‘Excess Liquidity’ and Asset Prices
The always sensible Stephen Jen tries to give his colleagues an education on so-called ‘excess liquidity’ and asset prices:
What fraction of the financial activities (hedge funds’ long positions in risky assets, carry trades, etc.) is financed through bank credit? I suspect that many analysts have put too much emphasis on the outdated concept of monetary aggregates driving asset prices. It is the yield curve — the opportunity cost of liquidity — that is key, in my view, in thinking about asset prices. Since central banks no longer have a great influence on the yield curves, it is perhaps not correct to blame the central banks for high asset prices. So much of the financial activities are not a function of what banks do, but the non-bank financial institutions such as hedge funds. The monetary aggregates say nothing about what these institutions are up to, what their perceived risk is, and what their risk taking appetite is.
Further, the Marshallian-k analysis actually says that the US base money to nominal GDP ratio has declined over the past decade, and the broad money to nominal GDP ratio being flat for the past few years. Those who believe there is a positive link between the Marshallian-k and asset prices have to explain away these facts. Moreover, we need to be very careful about three concepts: interest rates, asset prices and the real economy. Clearly, they are all related, but the Marshallian-k says very little about asset prices, though it might have some implications for inflation.
I suspect that even in relation to inflation, most of the analysis based on conventional measures of ‘excess liquidity’ is mistaken. Given the largely demand-determined nature of monetary aggregates, what is commonly thought of as ‘excess’ liquidity is more likely to be an ‘excess’ demand for money, reflecting portfolio choices between money, other assets and spending that only indirectly reflect central bank policy actions.

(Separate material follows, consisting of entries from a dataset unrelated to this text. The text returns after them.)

Zpz_sc03854.1.g00030.1.am.mk targets
Zoysia pacifica, PlantRegMap

Method: promoter motif matches that lie in conserved elements or pass the FunTFBS conservation filter

Targets with a functional binding site (FunTFBS) (5):
Zpz_sc00110.1.g00650.1.sm.mk, Zpz_sc00644.1.g00340.1.am.mkhc, Zpz_sc01684.1.g00100.1.am.mkhc, Zpz_sc01830.1.g00040.1.am.mk, Zpz_sc03957.1.g00010.1.es.mkhc

Targets with a motif in a conserved element (33):
Zpz_sc01915.1.g00030.1.am.mk, Zpz_sc00606.1.g00160.1.am.mk, Zpz_sc05045.1.g00020.1.am.mk, Zpz_sc00991.1.g00010.1.am.mk, Zpz_sc00673.1.g00090.1.sm.mkhc, Zpz_sc01374.1.g00040.1.sm.mkhc, Zpz_sc00470.1.g00120.1.am.mk, Zpz_sc01915.1.g00040.1.am.mk, Zpz_sc02788.1.g00070.1.am.mk, Zpz_sc01733.1.g00110.1.sm.mk, Zpz_sc00635.1.g00190.1.am.mk, Zpz_sc00952.1.g00080.1.am.mk, Zpz_sc00281.1.g00510.1.am.mk, Zpz_sc00991.1.g00020.1.am.mk, Zpz_sc00620.1.g00090.1.am.mk, Zpz_sc01827.1.g00030.1.am.mk, Zpz_sc01229.1.g00130.1.am.mk, Zpz_sc00017.1.g00310.1.sm.mk, Zpz_sc00495.1.g00160.1.sm.mk, Zpz_sc00493.1.g00110.1.sm.mk, Zpz_sc01733.1.g00120.1.sm.mkhc, Zpz_sc02077.1.g00100.1.sm.mkhc, Zpz_sc00211.1.g00050.1.sm.mk, Zpz_sc01229.1.g00140.1.am.mk, Zpz_sc02788.1.g00060.1.am.mk,
Zpz_sc00298.1.g00010.1.sm.mk, Zpz_sc00289.1.g00180.1.sm.mkhc, Zpz_sc00964.1.g00010.1.am.mk, Zpz_sc00119.1.g00130.1.am.mk, Zpz_sc00629.1.g00020.1.sm.mk, Zpz_sc00310.1.g00110.1.es.mkhc, Zpz_sc01708.1.g00020.1.sm.mkhc, Zpz_sc00068.1.g00300.1.am.mk
Gibberellin biosynthesis III (early C-13 hydroxylation)

Organism: Oryza australiensis
Source: Plant Reactome R-OAU-1119294; GO: gibberellin biosynthetic process (GO:0009686)

Inferred computationally, by protein orthology, from the curated rice pathway; names of forms and residue numbers follow that pathway's proteins.

Parent pathway: Hormone signaling, transport, and metabolism

Steps in order:

Step 1. GA53+O2+alpha-ketoglutarate->GA44+CO2+succinate
Inputs: GA53 + O2 + 2OG
Outputs: GA44 + CO2 + SUCCA
Location: cytosol
Catalyst: gibberellin 20-oxidase, gibberellin 2-beta-dioxygenase activity (EC 1.14.11.13)
Where:
  GA53 = gibberellin A53
  2OG = 2-oxoglutarate(2-)
  GA44 = gibberellin A44
  SUCCA = succinate(2-)
  gibberellin 20-oxidase = any of Homologues of gibberellin 2-beta-dioxygenase 7 (LOC_OS07G01340.1), AuLcomp22188_c0_seq1
  Homologues of gibberellin 2-beta-dioxygenase 7 (LOC_OS07G01340.1) = any of AuLcomp68458_c0_seq1, AuLcomp68498_c0_seq1
Next: step 2

Step 2. GA44+alpha-ketoglutarate+O2->GA19+succinate+CO2
Inputs: GA44 + O2 + 2OG
Outputs: GA19 + CO2 + SUCCA
Location: cytosol
Catalyst: gibberellin 20-oxidase, gibberellin 2-beta-dioxygenase activity (EC 1.14.11.13)
Where:
  GA19 = gibberellin A19
Next: step 4, step 3

Step 3. GA19+O2+alpha-ketoglutarate->GA20+CO2+succinate
Inputs: GA19 + O2 + 2OG
Outputs: GA20 + CO2 + SUCCA
Location: cytosol
Where:
  GA20 = gibberellin A20

Step 4. GA19+O2+alpha-ketoglutarate->GA17+succinate+CO2
Inputs: GA19 + O2 + 2OG
Outputs: GA17 + CO2 + SUCCA
Location: cytosol
Catalyst: gibberellin 20-oxidase, gibberellin 2-beta-dioxygenase activity (EC 1.14.11.13)
Where:
  GA17 = gibberellin A17

Participating genes (3): AuLcomp22188_c0_seq1, AuLcomp68458_c0_seq1, AuLcomp68498_c0_seq1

UPDATE: David Miles makes a similar point:
shifts in the private sector’s desire to hold a part of its total wealth in a subset of assets labelled ‘money’ (bank deposits of various sorts) are many and varied. To a large extent they reflect portfolio movements that are driven by shifts in the perceived attractiveness of a very wide range of assets. Quite what the interpretation of a shift in broad money for spending and inflationary pressures should be is absolutely unclear, until you drill down to what is driving it.